Task inputs.

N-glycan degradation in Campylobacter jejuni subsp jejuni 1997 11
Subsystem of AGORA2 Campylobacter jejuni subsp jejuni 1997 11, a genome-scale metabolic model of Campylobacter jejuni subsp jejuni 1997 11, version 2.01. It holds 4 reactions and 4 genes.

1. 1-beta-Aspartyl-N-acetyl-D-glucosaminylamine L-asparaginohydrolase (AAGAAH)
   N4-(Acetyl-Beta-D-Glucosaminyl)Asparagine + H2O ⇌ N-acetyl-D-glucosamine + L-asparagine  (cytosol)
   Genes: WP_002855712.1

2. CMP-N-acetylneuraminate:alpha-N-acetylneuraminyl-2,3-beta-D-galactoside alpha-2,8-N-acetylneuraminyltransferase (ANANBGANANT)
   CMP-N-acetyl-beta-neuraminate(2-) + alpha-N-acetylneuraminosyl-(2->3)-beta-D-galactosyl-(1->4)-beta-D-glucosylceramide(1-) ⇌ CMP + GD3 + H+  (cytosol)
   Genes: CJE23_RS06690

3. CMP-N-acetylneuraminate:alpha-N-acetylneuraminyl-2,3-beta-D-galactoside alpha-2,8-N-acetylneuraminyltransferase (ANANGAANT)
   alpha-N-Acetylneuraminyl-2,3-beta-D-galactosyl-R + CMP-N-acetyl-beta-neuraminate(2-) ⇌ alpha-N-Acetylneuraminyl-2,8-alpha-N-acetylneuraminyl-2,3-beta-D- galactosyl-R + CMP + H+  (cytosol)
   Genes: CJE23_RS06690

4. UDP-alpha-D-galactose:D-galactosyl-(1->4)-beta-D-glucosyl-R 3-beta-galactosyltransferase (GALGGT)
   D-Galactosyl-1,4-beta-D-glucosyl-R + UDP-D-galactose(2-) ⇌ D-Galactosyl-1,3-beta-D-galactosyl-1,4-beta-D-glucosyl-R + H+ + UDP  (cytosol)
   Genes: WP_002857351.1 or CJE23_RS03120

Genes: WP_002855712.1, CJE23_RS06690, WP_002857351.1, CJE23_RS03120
==
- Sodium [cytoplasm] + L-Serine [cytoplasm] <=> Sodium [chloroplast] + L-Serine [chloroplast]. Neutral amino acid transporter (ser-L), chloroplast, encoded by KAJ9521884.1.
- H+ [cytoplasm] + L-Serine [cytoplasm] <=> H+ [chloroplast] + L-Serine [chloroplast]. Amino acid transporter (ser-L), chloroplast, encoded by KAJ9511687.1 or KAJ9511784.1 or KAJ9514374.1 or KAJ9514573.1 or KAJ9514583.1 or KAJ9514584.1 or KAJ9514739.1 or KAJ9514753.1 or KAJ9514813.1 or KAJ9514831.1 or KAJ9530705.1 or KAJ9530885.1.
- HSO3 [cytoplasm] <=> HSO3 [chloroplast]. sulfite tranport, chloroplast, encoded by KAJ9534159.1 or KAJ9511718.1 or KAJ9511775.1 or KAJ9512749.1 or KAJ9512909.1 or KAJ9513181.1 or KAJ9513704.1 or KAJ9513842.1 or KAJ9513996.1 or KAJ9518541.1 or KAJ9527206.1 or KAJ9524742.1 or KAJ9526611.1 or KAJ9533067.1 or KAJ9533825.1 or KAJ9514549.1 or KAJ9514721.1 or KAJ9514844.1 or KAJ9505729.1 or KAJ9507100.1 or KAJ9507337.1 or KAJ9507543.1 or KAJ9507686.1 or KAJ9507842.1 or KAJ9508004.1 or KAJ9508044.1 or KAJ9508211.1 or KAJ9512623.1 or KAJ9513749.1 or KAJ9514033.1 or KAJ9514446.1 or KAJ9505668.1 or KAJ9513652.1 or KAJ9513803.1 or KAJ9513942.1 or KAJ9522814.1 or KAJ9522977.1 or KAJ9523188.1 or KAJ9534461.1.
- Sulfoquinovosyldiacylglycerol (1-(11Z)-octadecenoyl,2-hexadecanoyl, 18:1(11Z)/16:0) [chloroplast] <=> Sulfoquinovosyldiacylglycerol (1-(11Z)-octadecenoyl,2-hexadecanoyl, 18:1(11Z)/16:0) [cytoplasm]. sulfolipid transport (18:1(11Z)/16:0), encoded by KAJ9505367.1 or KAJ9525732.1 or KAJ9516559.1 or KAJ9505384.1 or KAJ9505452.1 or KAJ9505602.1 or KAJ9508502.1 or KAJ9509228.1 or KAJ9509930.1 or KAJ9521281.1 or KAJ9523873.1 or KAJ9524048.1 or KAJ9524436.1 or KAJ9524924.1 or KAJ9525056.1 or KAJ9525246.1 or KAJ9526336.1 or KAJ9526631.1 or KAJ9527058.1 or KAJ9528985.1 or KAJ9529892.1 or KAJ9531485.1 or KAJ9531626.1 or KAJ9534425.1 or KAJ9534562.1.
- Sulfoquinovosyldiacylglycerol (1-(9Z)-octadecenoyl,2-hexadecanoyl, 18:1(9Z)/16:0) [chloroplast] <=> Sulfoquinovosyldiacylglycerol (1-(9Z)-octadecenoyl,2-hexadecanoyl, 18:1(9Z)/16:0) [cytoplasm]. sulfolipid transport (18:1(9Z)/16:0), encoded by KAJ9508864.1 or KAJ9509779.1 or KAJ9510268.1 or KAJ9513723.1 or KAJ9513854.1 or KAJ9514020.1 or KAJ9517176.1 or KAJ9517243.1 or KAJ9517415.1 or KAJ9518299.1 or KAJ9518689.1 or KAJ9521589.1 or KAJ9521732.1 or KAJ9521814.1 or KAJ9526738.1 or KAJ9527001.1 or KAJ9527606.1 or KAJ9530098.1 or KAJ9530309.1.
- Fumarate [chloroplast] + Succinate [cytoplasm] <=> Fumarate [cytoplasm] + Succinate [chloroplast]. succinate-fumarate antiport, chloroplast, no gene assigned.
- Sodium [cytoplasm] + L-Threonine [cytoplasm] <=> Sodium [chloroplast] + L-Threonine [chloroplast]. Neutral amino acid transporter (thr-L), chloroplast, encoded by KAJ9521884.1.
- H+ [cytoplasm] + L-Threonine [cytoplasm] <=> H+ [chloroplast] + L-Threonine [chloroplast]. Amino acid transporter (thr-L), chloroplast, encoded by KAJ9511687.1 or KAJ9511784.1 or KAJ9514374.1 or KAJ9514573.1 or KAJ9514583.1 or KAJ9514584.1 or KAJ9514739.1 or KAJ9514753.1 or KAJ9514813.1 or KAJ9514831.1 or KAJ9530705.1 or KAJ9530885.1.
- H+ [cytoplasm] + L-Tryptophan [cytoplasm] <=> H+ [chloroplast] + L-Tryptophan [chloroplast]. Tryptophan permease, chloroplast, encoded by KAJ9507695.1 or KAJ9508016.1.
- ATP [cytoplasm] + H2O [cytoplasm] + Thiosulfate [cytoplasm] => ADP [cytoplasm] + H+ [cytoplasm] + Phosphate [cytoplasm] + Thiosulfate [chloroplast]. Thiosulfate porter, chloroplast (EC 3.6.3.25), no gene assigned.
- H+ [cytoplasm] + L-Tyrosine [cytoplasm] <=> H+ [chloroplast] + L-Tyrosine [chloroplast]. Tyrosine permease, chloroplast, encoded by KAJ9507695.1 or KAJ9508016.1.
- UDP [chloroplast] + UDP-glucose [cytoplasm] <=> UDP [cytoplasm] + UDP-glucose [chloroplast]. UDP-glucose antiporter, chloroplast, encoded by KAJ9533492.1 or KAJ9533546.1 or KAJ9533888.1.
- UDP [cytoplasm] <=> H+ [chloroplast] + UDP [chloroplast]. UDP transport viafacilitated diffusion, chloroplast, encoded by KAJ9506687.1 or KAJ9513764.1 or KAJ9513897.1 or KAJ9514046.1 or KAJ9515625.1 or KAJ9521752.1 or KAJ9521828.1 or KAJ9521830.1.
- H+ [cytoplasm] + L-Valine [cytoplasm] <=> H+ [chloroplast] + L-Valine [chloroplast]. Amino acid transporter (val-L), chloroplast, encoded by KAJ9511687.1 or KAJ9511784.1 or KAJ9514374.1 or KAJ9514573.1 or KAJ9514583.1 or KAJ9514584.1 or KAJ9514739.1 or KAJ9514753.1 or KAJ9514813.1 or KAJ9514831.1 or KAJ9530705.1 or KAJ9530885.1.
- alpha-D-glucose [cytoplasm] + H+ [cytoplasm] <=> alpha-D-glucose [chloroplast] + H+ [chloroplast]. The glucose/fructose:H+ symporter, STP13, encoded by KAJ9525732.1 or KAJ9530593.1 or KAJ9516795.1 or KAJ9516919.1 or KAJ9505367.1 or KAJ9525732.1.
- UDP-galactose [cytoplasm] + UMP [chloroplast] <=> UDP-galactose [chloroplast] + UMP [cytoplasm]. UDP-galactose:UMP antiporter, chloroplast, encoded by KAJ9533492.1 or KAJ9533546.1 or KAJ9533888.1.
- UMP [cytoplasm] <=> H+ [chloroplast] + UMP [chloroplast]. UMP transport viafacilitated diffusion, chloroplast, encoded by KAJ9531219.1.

Brief. Above is a listing; print exactly its lines from the one with "N-glycan degradation in" through the one with "Subsystem of AGORA2", and no other lines.

Result for this exercise.
N-glycan degradation in Campylobacter jejuni subsp jejuni 1997 11
Subsystem of AGORA2 Campylobacter jejuni subsp jejuni 1997 11, a genome-scale metabolic model of Campylobacter jejuni subsp jejuni 1997 11, version 2.01. It holds 4 reactions and 4 genes.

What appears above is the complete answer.